- [What the task asks] Report back each line of the records that contains the string "transfer".

- [Data records]
MapMan bin: Coenzyme metabolism > iron-sulfur cluster assembly machinery
Species: Calamus simplicifolius
Database: MapMan bin assignment (PLAZA 5.0)
Identifier: 7.11
Parent terms: is a Coenzyme metabolism
Child terms with annotated genes: Coenzyme metabolism > iron-sulfur cluster assembly machinery > plastidial SUF system (15); Coenzyme metabolism > iron-sulfur cluster assembly machinery > mitochondrial ISC system (29); Coenzyme metabolism > iron-sulfur cluster assembly machinery > cytosolic CIA system (10); Coenzyme metabolism > iron-sulfur cluster assembly machinery > plastid-to-cytosol iron-sulfur cluster transfer (1)

Coenzyme metabolism > iron-sulfur cluster assembly machinery > plastidial SUF system (15):
CALSI_Maker00000222, CALSI_Maker00002755, CALSI_Maker00003550, CALSI_Maker00005594, CALSI_Maker00005747, CALSI_Maker00008743, CALSI_Maker00010588, CALSI_Maker00011368, CALSI_Maker00011455, CALSI_Maker00016058, CALSI_Maker00024148, CALSI_Maker00025846, CALSI_Maker00026461, CALSI_Maker00026490, CALSI_Maker00032868

Coenzyme metabolism > iron-sulfur cluster assembly machinery > mitochondrial ISC system (29):
CALSI_Maker00034855, CALSI_Maker00009179, CALSI_Maker00041163, CALSI_Maker00012953, CALSI_Maker00008685, CALSI_Maker00004056, CALSI_Maker00038478, CALSI_Maker00040210, CALSI_Maker00002648, CALSI_Maker00016403, CALSI_Maker00045994, CALSI_Maker00028009, CALSI_Maker00015880, CALSI_Maker00048223, CALSI_Maker00015877, CALSI_Maker00048907, CALSI_Maker00021713, CALSI_Maker00008531, CALSI_Maker00011191, CALSI_Maker00025376, CALSI_Maker00039043, CALSI_Maker00004407, CALSI_Maker00049057, CALSI_Maker00014894, CALSI_Maker00013499,
CALSI_Maker00002476, CALSI_Maker00029369, CALSI_Maker00032784, CALSI_Maker00014902

Coenzyme metabolism > iron-sulfur cluster assembly machinery > cytosolic CIA system (10):
CALSI_Maker00016540, CALSI_Maker00040535, CALSI_Maker00029831, CALSI_Maker00031291, CALSI_Maker00018486, CALSI_Maker00041999, CALSI_Maker00013339, CALSI_Maker00046997, CALSI_Maker00034956, CALSI_Maker00014022

Coenzyme metabolism > iron-sulfur cluster assembly machinery > plastid-to-cytosol iron-sulfur cluster transfer (1):
CALSI_Maker00033348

- [Exercise result]
Child terms with annotated genes: Coenzyme metabolism > iron-sulfur cluster assembly machinery > plastidial SUF system (15); Coenzyme metabolism > iron-sulfur cluster assembly machinery > mitochondrial ISC system (29); Coenzyme metabolism > iron-sulfur cluster assembly machinery > cytosolic CIA system (10); Coenzyme metabolism > iron-sulfur cluster assembly machinery > plastid-to-cytosol iron-sulfur cluster transfer (1)
Coenzyme metabolism > iron-sulfur cluster assembly machinery > plastid-to-cytosol iron-sulfur cluster transfer (1):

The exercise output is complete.